Improving Kernel Methods for Density Estimation in Random Differential Equations Problems

Abstract

Kernel density estimation is a non-parametric method to estimate the probability density function of a random quantity from a finite data sample. The estimator consists of a kernel function and a smoothing parameter called the bandwidth. Despite its undeniable usefulness, the convergence rate may be slow with the number of realizations and the discontinuity and peaked points of the target density may not be correctly captured. In this work, we analyze the applicability of a parametric method based on Monte Carlo simulation for the density estimation of certain random variable transformations. This approach has important applications in the setting of differential equations with input random parameters.

1. Introduction

Given an abstract probability space $(\Omega ,\mathcal{F},\mathbb{P})$ and a random variable $X:\Omega \to \mathbb{R}$, its probability density function $f_X$ is defined as the Borel measurable and non-negative function that satisfies $\mathbb{P}[X\in B]={\int }_B{f}_X\left(x\right)\mathrm{d}x$ for any Borel set $B\subseteq \mathbb{R}$ ([1], Ch. 2). In other words, $f_X\left(x\right)=\frac{\mathrm{d}{\mathbb{P}}_X\left(x\right)}{\mathrm{d}x}$ is the Radon–Nikodym derivative of the probability law ${\mathbb{P}}_X=\mathbb{P}\circ X^{-1}$ with respect to the Lebesgue measure. When the density function exists, the random variable (its probability law) is said to be absolutely continuous. Examples of absolutely continuous distributions are Uniform, Triangular, Normal, Gamma, etc.

When the probability law of X is unknown in explicit form but realizations of X can be drawn, a kernel estimation may be used to reconstruct the probability density function of X. It is a non-parametric method that uses a finite data sample from X. If $x_1,\dots ,x_M$ are independent realizations of X, then the kernel density estimator takes the form ${\widehat{f}}_X^M\left(x\right)=\frac{1}{Mb}{\sum }_{i=1}^{M}K\left(\frac{x-x_i}{b}\right)$, where K is the kernel function and b is the bandwidth, see [2].

Kernel density estimation may present slow convergence rate with the number of realizations and may smooth out discontinuity and non-differentiability points of the target density. For certain random variable transformations $X=g(U,V)$, where U and V are independent random quantities and g is a deterministic real function, we will see that there is an alternative estimation method of parametric nature that is based on Monte Carlo simulation. Such approach has been used for certain random differential equations problems, see [3,4,5,6,7]. However, a detailed comparison with kernel density estimation, both theoretically and numerically, has not been performed yet. This detailed comparison is the novelty of the present paper. We will demonstrate that the parametric method is more efficient and correctly captures density features. Numerical experiments will illustrate these improvements.

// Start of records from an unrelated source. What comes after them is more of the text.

Path2Models BMID000000141350: Nicotinate and nicotinamide metabolism
Organism: Serratia sp. AS12
24 reactions and 37 genes.
The model assigns no subsystems; reactions are grouped by the KEGG pathway of their KEGG reaction. Arrows are two-way because the pipeline did not curate directions.

- fumarate(2-) ⇌ maleate(2-) in the intracellular. Maleate cis-trans-isomerase (EC 5.2.1.1), encoded by SerAS12_2266.
- H2O + maleamate ⇌ maleate(2-) + NH4(+) in the intracellular. maleamate amidohydrolase (EC 3.5.1.107), encoded by SerAS12_2265.
- H2O + nicotinamide ⇌ NH4(+) + nicotinate in the intracellular. Nicotinamide amidohydrolase (EC 3.5.1.19), encoded by SerAS12_2756 or MetaCyc_GH4I_4206_MONOMER or MetaCyc_GH4I_2823_MONOMER.
- H(+) + nicotinate + alpha-D-ribose 1-phosphate(2-) ⇌ beta-D-ribosylnicotinate + phosphate in the intracellular. Nicotinate D-ribonucleoside:orthophosphate ribosyltransferase (EC 2.4.2.1), encoded by SerAS12_0604.
- nicotinate beta-D-ribonucleotide + H2O ⇌ beta-D-ribosylnicotinate + phosphate in the intracellular. Nicotinate D-ribonucleotide phosphohydrolase (EC 3.1.3.5), encoded by SerAS12_0753 or SerAS12_1075 or SerAS12_3510.
- H(+) + nicotinate + 5-phosphoribosyl diphosphate ⇌ diphosphate(3-) + nicotinate beta-D-ribonucleotide in the intracellular. Nicotinate D-ribonucleotide:diphosphate phosphoribosyltransferase (EC 2.4.2.11), encoded by SerAS12_1703 or MetaCyc_GH4I_1756_MONOMER.
- H2O + deamido-NAD(2-) ⇌ 2 H(+) + AMP + nicotinate beta-D-ribonucleotide in the intracellular. Deamino-NAD+ nucleotidohydrolase (EC 3.6.1.22, 3.6.1.9), encoded by SerAS12_0248.
- 2 H(+) + 5-phosphoribosyl diphosphate + quinolinate(2-) ⇌ diphosphate(3-) + CO(2) + nicotinate beta-D-ribonucleotide in the intracellular. Nicotinate-nucleotide:pyrophosphate phosphoribosyltransferase (carboxylating) (EC 2.4.2.19), encoded by SerAS12_0713 or MetaCyc_GH4I_743_MONOMER.
- 2 H(+) + NADH(2-) + dioxygen + 6-hydroxynicotinate ⇌ CO(2) + H2O + NAD(+) + pyridine-2,5-diol in the intracellular. 6-hydroxynicotinate,NADH:oxygen oxidoreductase (3-hydroxylating, decarboxylating) (EC 1.14.13.114), encoded by SerAS12_2268.
- H(+) + H(+) + NADH(2-) + Iminoaspartate ⇌ L-aspartate(1-) + NAD(+) in the intracellular. L-aspartate:NAD+ oxidoreductase (deaminating) (EC 1.4.1.21), encoded by SerAS12_4165 or SerAS12_3869.
- H(+) + H(+) + Iminoaspartate + NADPH ⇌ L-aspartate(1-) + NADP(+) in the intracellular. L-aspartate:NADP+ oxidoreductase (deaminating) (EC 1.4.1.21), encoded by SerAS12_4165 or SerAS12_3869.
- H(+) + hydrogen peroxide + Iminoaspartate ⇌ dioxygen + L-aspartate(1-) in the intracellular. L-aspartate:oxygen oxidoreductase (EC 1.4.3.16), encoded by SerAS12_3869 or SerAS12_4165 or MetaCyc_GH4I_3951_MONOMER.
- H(+) + NADP(+) + ADP ⇌ ATP + NAD(+) in the intracellular. ATP:NAD+ 2'-phosphotransferase (EC 2.7.1.23), encoded by SerAS12_3877 or SerAS12_2579 or SerAS12_2580 or SerAS12_4869 or MetaCyc_GH4I_3959_MONOMER.
- H2O + ATP + deamido-NAD(2-) + L-glutamine zwitterion ⇌ H(+) + diphosphate(3-) + AMP + NAD(+) + L-glutamate in the intracellular. Deamido-NAD+:L-glutamine amido-ligase (AMP-forming) (EC 6.3.1.5, 6.3.5.1), encoded by SerAS12_3843 or MetaCyc_GH4I_3925_MONOMER.
- H2O + NAD(+) ⇌ 2 H(+) + AMP + beta-nicotinamide D-ribonucleotide in the intracellular. NAD+ phosphohydrolase (EC 3.6.1.22, 3.6.1.9, 6.5.1.2), encoded by SerAS12_0248 or MetaCyc_GH4I_4687_MONOMER or MetaCyc_GH4I_262_MONOMER.
- H(+) + ATP + beta-nicotinamide D-ribonucleotide ⇌ diphosphate(3-) + NAD(+) in the intracellular. ATP:nicotinamide-nucleotide adenylyltransferase (EC 2.7.7.1, 2.7.7.18), encoded by SerAS12_1176.
- NADPH + NAD(+) ⇌ NADH(2-) + NADP(+) in the intracellular. NADPH:NAD+ oxidoreductase (EC 1.6.1.1, 1.6.1.2), encoded by SerAS12_4869 or SerAS12_2579 or SerAS12_2580 or SerAS12_3877 or MetaCyc_GH4I_2645_MONOMER or MetaCyc_GH4I_4979_MONOMER or MetaCyc_GH4I_2644_MONOMER.
- H2O + NADP(+) ⇌ NAD(+) + phosphate in the intracellular. NADP+ 2'-phosphohydrolase (EC 3.1.3.-), encoded by MetaCyc_GH4I_1494_MONOMER.
- H(+) + diphosphate(3-) + AMP + NAD(+) ⇌ NH4(+) + ATP + deamido-NAD(2-) in the intracellular. deamido-NAD+:ammonia ligase (AMP-forming) (EC 6.3.1.5, 6.3.5.1), encoded by SerAS12_3843 or MetaCyc_GH4I_3925_MONOMER.
- H(+) + nicotinate beta-D-ribonucleotide + ATP ⇌ diphosphate(3-) + deamido-NAD(2-) in the intracellular. ATP:nicotinamide-nucleotide adenylyltransferase (EC 2.7.7.1, 2.7.7.18), encoded by SerAS12_1176 or MetaCyc_GH4I_1218_MONOMER.
- H2O + beta-nicotinamide D-ribonucleotide ⇌ beta-nicotinamide D-riboside + phosphate in the intracellular. Nicotinamide ribonucleotide phosphohydrolase (EC 3.1.3.5), encoded by SerAS12_0753 or SerAS12_1075 or SerAS12_3510 or MetaCyc_GH4I_1494_MONOMER or MetaCyc_GH4I_3585_MONOMER.
- H(+) + nicotinamide + alpha-D-ribose 1-phosphate(2-) ⇌ beta-nicotinamide D-riboside + phosphate in the intracellular. N-Ribosylnicotinamide:orthophosphate ribosyltransferase (EC 2.4.2.1), encoded by SerAS12_0604.
- Iminoaspartate + glycerone phosphate ⇌ 2 H2O + quinolinate(2-) + phosphate in the intracellular. glycerone phosphate:iminosuccinate alkyltransferase (cyclizing) (EC 2.5.1.72), encoded by SerAS12_1255 or MetaCyc_GH4I_1308_MONOMER.
- H2O + N-formylmaleamate ⇌ H(+) + formate + maleamate in the intracellular. N-formylmaleamic acid amidohydrolase (EC 3.5.1.106), encoded by SerAS12_2267.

As it shall be seen later (see expression (2)), our approach relies upon the representation of the probability density via the expectation of a transformation derived through the application of the so-called Random Variable Transformation (RVT) method [1] (also termed “change of variable formula”, see [8]). This method depends on the computation of invertible functions with Jacobian determinant. We point out that, when the number of random model parameters is large, it is convenient to apply competitive techniques to carry out computations. In this regard, we here highlight recent contributions that address this important issue in the machine learning setting. In [8], the authors applied real-valued non-volume preserving (real NVP) transformations to estimate the density when reconstructing natural images on datasets through sampling, log-likelihood evaluation, and latent variable manipulations. Recently, in [9], the real NVP was improved by combining the so called flow-based generative models. In the machine learning context, these are methods based upon the application of the “change of variable formula”—together with Knothe–Rosenblatt rearrangement.

2. Method

Let $X=g(U,V)$ be a random variable, where U is a random variable, V is a random variable/vector, and g is a deterministic real function. The aim is to estimate the probability density function of X.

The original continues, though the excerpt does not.